● WHAT THE EXERCISE ASKS: Everything in the data below is left aside except the lines from the one containing "1. Retinol Dehydrogenase" through the one containing "rubber biosynthesis"; repeat those exactly.
== Segment start ==
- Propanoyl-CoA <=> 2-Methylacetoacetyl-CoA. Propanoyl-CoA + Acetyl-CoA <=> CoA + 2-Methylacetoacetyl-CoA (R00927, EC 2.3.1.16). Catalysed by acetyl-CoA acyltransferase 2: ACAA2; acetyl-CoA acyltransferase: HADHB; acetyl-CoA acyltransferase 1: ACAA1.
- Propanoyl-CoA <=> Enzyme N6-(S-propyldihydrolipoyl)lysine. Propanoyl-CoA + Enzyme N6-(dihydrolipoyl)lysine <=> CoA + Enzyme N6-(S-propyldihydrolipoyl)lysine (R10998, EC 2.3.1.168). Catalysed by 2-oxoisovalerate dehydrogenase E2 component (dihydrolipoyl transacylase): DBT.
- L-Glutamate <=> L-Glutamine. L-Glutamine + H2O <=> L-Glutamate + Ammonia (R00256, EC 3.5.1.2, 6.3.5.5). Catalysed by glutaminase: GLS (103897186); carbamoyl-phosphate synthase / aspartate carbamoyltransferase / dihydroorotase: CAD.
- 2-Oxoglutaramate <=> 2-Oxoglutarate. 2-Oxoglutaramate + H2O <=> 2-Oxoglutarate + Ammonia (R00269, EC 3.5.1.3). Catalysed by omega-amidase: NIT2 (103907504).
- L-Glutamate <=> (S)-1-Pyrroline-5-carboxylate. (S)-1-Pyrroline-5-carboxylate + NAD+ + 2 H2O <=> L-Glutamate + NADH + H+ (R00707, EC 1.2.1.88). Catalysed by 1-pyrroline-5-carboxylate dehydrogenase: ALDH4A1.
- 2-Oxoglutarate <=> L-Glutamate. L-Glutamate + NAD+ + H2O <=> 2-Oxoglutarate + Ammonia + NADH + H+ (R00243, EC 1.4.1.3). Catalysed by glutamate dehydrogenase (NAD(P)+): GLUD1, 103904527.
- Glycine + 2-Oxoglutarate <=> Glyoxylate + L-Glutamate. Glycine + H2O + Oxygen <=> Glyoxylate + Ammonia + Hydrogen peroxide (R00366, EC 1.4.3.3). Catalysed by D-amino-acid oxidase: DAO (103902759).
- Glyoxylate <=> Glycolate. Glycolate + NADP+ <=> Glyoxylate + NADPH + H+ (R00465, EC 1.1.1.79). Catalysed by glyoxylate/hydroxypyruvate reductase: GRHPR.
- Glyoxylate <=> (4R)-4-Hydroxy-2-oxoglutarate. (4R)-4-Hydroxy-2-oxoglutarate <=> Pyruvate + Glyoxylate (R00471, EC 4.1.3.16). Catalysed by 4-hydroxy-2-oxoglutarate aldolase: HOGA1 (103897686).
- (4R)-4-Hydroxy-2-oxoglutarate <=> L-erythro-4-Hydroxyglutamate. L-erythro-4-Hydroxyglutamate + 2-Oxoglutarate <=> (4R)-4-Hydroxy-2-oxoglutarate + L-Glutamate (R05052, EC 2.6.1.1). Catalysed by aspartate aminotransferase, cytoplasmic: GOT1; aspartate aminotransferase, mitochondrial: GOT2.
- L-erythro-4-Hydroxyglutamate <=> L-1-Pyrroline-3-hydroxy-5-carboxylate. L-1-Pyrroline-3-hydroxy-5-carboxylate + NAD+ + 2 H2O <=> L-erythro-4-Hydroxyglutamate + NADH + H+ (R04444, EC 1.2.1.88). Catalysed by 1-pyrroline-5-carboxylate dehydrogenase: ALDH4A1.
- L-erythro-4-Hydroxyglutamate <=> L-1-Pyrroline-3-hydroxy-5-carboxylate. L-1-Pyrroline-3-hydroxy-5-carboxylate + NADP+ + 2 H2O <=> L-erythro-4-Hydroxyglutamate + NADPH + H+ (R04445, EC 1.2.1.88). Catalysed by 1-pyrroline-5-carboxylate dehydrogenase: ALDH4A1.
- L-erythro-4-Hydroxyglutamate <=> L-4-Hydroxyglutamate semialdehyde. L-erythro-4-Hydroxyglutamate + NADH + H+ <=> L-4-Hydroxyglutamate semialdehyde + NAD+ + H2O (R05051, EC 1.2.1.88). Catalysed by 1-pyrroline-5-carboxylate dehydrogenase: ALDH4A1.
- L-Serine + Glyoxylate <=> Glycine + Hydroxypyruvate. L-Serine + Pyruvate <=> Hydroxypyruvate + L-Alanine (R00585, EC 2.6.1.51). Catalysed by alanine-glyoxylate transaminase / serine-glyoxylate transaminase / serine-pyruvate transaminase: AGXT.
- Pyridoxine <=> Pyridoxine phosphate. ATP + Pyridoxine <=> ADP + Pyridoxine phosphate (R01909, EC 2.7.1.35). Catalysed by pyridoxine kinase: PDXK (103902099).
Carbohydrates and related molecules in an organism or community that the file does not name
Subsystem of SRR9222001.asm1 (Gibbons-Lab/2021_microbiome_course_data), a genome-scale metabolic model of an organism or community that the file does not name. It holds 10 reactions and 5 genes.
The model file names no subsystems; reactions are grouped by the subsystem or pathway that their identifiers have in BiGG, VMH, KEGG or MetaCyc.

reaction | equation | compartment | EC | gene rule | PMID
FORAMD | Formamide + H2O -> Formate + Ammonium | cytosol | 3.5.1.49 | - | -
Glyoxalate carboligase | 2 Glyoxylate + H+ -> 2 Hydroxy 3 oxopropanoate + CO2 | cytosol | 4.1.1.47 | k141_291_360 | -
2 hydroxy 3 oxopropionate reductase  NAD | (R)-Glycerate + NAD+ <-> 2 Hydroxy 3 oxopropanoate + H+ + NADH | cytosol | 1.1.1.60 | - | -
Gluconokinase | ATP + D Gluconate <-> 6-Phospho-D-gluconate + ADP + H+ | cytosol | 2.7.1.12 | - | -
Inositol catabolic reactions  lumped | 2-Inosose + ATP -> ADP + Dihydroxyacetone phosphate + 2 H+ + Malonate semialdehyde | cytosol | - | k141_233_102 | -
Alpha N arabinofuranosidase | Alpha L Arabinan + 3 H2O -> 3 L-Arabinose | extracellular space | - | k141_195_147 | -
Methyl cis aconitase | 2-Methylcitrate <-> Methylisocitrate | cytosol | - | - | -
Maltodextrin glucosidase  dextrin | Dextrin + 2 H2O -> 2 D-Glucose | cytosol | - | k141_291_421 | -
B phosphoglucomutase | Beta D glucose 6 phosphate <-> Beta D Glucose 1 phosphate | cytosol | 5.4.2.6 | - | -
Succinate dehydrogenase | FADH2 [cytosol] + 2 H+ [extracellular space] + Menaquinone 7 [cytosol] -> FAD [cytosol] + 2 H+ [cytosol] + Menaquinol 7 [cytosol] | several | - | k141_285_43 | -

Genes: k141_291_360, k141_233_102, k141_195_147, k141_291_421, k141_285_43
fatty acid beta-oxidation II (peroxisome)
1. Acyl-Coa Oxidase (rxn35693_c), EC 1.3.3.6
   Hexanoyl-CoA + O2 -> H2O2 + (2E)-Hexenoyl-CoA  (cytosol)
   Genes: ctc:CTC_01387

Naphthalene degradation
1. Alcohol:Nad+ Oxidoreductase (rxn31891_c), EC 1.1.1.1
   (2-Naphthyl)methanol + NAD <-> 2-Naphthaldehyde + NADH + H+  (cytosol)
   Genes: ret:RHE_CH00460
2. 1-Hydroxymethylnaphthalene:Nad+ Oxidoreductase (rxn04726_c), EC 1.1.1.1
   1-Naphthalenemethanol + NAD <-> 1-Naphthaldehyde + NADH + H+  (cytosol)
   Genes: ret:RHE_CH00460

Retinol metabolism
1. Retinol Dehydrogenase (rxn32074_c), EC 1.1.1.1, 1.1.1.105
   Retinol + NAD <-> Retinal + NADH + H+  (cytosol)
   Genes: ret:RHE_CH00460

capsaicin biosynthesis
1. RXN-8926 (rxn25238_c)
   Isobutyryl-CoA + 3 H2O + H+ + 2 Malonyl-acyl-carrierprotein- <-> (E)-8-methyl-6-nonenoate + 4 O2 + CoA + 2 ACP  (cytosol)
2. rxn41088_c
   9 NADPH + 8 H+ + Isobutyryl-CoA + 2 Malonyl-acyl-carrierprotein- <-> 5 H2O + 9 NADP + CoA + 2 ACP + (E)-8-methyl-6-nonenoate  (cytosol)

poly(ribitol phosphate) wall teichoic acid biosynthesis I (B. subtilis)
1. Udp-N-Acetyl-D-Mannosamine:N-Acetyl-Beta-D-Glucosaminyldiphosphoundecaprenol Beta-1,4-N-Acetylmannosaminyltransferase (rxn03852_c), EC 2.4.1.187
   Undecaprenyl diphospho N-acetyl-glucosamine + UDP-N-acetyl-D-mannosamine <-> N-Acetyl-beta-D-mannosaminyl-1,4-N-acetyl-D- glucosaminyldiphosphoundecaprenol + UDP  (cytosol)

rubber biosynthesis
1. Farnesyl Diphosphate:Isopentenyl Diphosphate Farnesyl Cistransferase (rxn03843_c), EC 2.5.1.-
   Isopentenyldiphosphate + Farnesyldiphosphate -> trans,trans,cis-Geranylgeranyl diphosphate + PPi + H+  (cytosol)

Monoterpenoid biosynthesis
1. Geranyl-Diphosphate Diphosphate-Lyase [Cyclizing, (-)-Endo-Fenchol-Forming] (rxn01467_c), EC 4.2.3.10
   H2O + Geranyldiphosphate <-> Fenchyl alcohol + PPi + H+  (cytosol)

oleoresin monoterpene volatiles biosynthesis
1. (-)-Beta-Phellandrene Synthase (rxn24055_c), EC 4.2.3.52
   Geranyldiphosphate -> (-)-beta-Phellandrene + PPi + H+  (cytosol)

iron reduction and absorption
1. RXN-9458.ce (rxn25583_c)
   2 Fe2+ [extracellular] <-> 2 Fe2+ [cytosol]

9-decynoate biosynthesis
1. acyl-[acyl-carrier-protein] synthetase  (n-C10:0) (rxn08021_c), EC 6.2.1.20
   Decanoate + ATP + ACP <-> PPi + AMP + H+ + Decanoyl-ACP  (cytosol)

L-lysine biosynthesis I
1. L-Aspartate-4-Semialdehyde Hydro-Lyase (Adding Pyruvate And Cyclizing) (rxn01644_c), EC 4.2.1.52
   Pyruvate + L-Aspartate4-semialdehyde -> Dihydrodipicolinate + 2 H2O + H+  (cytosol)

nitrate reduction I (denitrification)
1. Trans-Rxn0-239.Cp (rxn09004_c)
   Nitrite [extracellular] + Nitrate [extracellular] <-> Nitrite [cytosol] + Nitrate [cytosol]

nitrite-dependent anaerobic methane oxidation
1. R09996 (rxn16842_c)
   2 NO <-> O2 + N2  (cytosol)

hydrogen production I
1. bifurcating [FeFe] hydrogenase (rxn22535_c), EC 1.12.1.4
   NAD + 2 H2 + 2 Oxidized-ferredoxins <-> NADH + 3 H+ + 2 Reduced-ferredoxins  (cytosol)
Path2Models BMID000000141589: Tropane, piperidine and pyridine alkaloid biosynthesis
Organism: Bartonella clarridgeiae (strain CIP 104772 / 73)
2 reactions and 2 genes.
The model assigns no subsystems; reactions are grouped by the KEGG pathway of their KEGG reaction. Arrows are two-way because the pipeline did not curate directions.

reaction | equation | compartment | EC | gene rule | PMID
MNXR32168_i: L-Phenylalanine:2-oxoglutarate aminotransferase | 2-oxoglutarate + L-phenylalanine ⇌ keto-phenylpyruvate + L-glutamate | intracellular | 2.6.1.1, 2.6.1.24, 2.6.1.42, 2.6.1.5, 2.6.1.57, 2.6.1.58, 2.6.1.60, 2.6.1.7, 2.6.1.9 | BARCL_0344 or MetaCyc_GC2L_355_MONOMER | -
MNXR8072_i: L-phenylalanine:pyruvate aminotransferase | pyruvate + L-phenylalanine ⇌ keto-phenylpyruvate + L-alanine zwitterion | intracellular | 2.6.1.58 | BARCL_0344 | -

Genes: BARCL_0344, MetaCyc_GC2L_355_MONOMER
== Segment end ==
● SOLUTION TO THIS PROBLEM:
1. Retinol Dehydrogenase (rxn32074_c), EC 1.1.1.1, 1.1.1.105
   Retinol + NAD <-> Retinal + NADH + H+  (cytosol)
   Genes: ret:RHE_CH00460

capsaicin biosynthesis
1. RXN-8926 (rxn25238_c)
   Isobutyryl-CoA + 3 H2O + H+ + 2 Malonyl-acyl-carrierprotein- <-> (E)-8-methyl-6-nonenoate + 4 O2 + CoA + 2 ACP  (cytosol)
2. rxn41088_c
   9 NADPH + 8 H+ + Isobutyryl-CoA + 2 Malonyl-acyl-carrierprotein- <-> 5 H2O + 9 NADP + CoA + 2 ACP + (E)-8-methyl-6-nonenoate  (cytosol)

poly(ribitol phosphate) wall teichoic acid biosynthesis I (B. subtilis)
1. Udp-N-Acetyl-D-Mannosamine:N-Acetyl-Beta-D-Glucosaminyldiphosphoundecaprenol Beta-1,4-N-Acetylmannosaminyltransferase (rxn03852_c), EC 2.4.1.187
   Undecaprenyl diphospho N-acetyl-glucosamine + UDP-N-acetyl-D-mannosamine <-> N-Acetyl-beta-D-mannosaminyl-1,4-N-acetyl-D- glucosaminyldiphosphoundecaprenol + UDP  (cytosol)

rubber biosynthesis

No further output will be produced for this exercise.